The 10sq km, diamond-shaped island in the Tyrrhenian Sea, between the Italian mainland and Corsica, is an uninhabited, state-protected nature reserve and bird sanctuary, which can be visited only by academics and researchers who apply for special permission. No private boats can moor at the island and swimming in its waters is banned.
Montecristo, which is just south of the island of Elba, has mountains rising to 650m (2,133ft), an 18th-century villa and the romantic ruins of a 13th-century monastery that was abandoned in 1553 after it was plundered by pirates.
The Tuscan Archipelago Parks Commission, which manages the seven islands of the archipelago, has said that it will now allow 1,000 visitors a year to join visits guided by the Forestry Corps to Montecristo, Pianosa and Giannutri.
Mario Tozzi, head of the commission, said that visitors, who can apply to join the tours online, would have to attend a day-long course on environmental education. He said that Montecristo was an open-air museum of nature. “Those who visit it must be educated enough to understand what treasures they are being allowed to see.”
He said that the move was part of a policy of opening up reserves to “environmentally compatible and sustainable tourism”, and the numbers might be increased if it was successful.
The island was made famous by The Count of Monte Cristo, an adventure novel written by Dumas in 1846. In the novel Edmond Dantès, a dashing young sailor, is wrongfully imprisoned in the island fortress of Château d’If in the Bay of Marseilles and is robbed of Mercédès, his bride, by his jealous rival Fernand Mondego. Dantès escapes and joins fellow prisoner the Abbé Faria, an Italian priest who reveals to him the location of treasure on Montecristo. After Abbé Faria dies, Dantès reinvents himself as the Count of Monte Cristo, a mysterious and wealthy aristocrat.
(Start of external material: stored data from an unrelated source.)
One subsystem of KBase model GCF_001620305.1, a genome-scale metabolic model of Rhodococcoides fascians D188: 13 reactions and 28 genes.
The model file names no subsystems; reactions are grouped by the subsystem or pathway that their identifiers have in BiGG, VMH, KEGG or MetaCyc.

1. nitrite transport in via proton symport, reversible
   H+ [extracellular space] + Nitrite [extracellular space] <-> H+ [cytosol] + Nitrite [cytosol]
   Genes: A3L23_RS15030 and A3L23_RS23950

2. Cadmium-translocating P-type ATPase, EC 3.6.3.3, 3.6.3.46, 3.A.3.-.-
   H2O [cytosol] + ATP [cytosol] + Cd2+ [cytosol] -> ADP [cytosol] + Phosphate [cytosol] + H+ [cytosol] + Cd2+ [extracellular space]
   Genes: A3L23_RS25290 and A3L23_RS05625 and A3L23_RS02510 and A3L23_RS09365

3. FMNH2-dependent monooxygenase (sulfoacetate)
   O2 + FMNH2 + Sulfoacetate -> H2O + Glyoxalate + FMN + H+ + Sulfite  (cytosol)
   Genes: A3L23_RS13015 and A3L23_RS16665

4. phosphate-transporting ATPase, EC 3.6.3.27, 3.A.1.7.-, 7.3.2.1
   H2O [cytosol] + ATP [cytosol] + Phosphate [extracellular space] <-> ADP [cytosol] + 2 Phosphate [cytosol] + H+ [cytosol]
   Genes: A3L23_RS03795 and A3L23_RS03790 and A3L23_RS08735 and A3L23_RS03800 and A3L23_RS03785

5. zinc transport via ABC system, EC 3.A.1.15.-, 7.2.2.s
   H2O [cytosol] + ATP [cytosol] + Zn2+ [extracellular space] -> ADP [cytosol] + Phosphate [cytosol] + Zn2+ [cytosol] + H+ [cytosol]
   Genes: A3L23_RS12555 and A3L23_RS14095 and A3L23_RS14105 and A3L23_RS12560 and A3L23_RS14090 and A3L23_RS12565 and A3L23_RS14110 and A3L23_RS14100

6. K(+)-importing ATPase, EC 3.6.3.10, 3.6.3.12, 7.2.2.d
   H2O [cytosol] + ATP [cytosol] + K+ [extracellular space] -> ADP [cytosol] + Phosphate [cytosol] + H+ [cytosol] + K+ [cytosol]
   Genes: A3L23_RS08180 or A3L23_RS08185 or A3L23_RS08175

7. FMN-dependent monooxygenase (taurine), EC 1.14.14.5
   O2 + Taurine + FMNH2 -> H2O + FMN + H+ + Sulfite + Aminoacetaldehyde  (cytosol)
   Genes: A3L23_RS13015 and A3L23_RS16665

8. sulfate-transporting ATPase, EC 3.6.3.25
   H2O [cytosol] + ATP [cytosol] + Sulfate [extracellular space] -> ADP [cytosol] + Phosphate [cytosol] + Sulfate [cytosol] + H+ [cytosol]
   Genes: A3L23_RS18665 and A3L23_RS18655 and A3L23_RS18660 and A3L23_RS18650

9. ATP phosphohydrolase (ferric-ion-transporting), EC 3.6.3.30, 7.2.2.e
   H2O [cytosol] + ATP [cytosol] + fe3 [extracellular space] -> ADP [cytosol] + Phosphate [cytosol] + H+ [cytosol] + fe3 [cytosol]

10. Mercury (Hg+2) ABC transporter
   H2O [cytosol] + ATP [cytosol] + Hg2+ [cytosol] -> ADP [cytosol] + Phosphate [cytosol] + H+ [cytosol] + Hg2+ [extracellular space]
   Genes: A3L23_RS25290 and A3L23_RS05625 and A3L23_RS02510 and A3L23_RS09365

11. FMNH2-dependent monooxygenase (ethanesulfonate)
   O2 + FMNH2 + ethanesulfonate -> H2O + FMN + H+ + Acetaldehyde + Sulfite  (cytosol)
   Genes: A3L23_RS13015 and A3L23_RS16665

12. thiosulfate transport via ABC system, EC 3.6.3.25, 7.3.2.d
   H2O [cytosol] + ATP [cytosol] + H2S2O3 [extracellular space] -> ADP [cytosol] + Phosphate [cytosol] + H+ [cytosol] + H2S2O3 [cytosol]
   Genes: A3L23_RS18650 or A3L23_RS18665

13. FMNH2-dependent monooxygenase, EC 1.14.14.5
   O2 + FMNH2 + Isethionate -> H2O + FMN + H+ + Sulfite + Glycolaldehyde  (cytosol)
   Genes: A3L23_RS13015 and A3L23_RS16665

Genes: A3L23_RS15030, A3L23_RS23950, A3L23_RS25290, A3L23_RS05625, A3L23_RS02510, A3L23_RS09365, A3L23_RS13015, A3L23_RS16665, A3L23_RS03795, A3L23_RS03790, A3L23_RS08735, A3L23_RS03800, A3L23_RS03785, A3L23_RS12555, A3L23_RS14095, A3L23_RS14105, A3L23_RS12560, A3L23_RS14090, A3L23_RS12565, A3L23_RS14110, A3L23_RS14100, A3L23_RS08180, A3L23_RS08185, A3L23_RS08175, A3L23_RS18665, A3L23_RS18655, A3L23_RS18660, A3L23_RS18650

Subsystem: Inorganic Ion Transport and Metabolism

He then takes revenge on those who wronged him, including Mondego.
Dumas is said to have been enchanted by the isolated beauty and “smell of thyme and broom” in Montecristo.
The Count of Monte Cristo has been adapted for cinema and television several times. The first adaptation was a silent film version made in 1908. Recent versions include a television series featuring Gérard Depardieu and Ornella Muti, and a film directed by Kevin Reynolds in 2002, in which James Cavieziel played the Count.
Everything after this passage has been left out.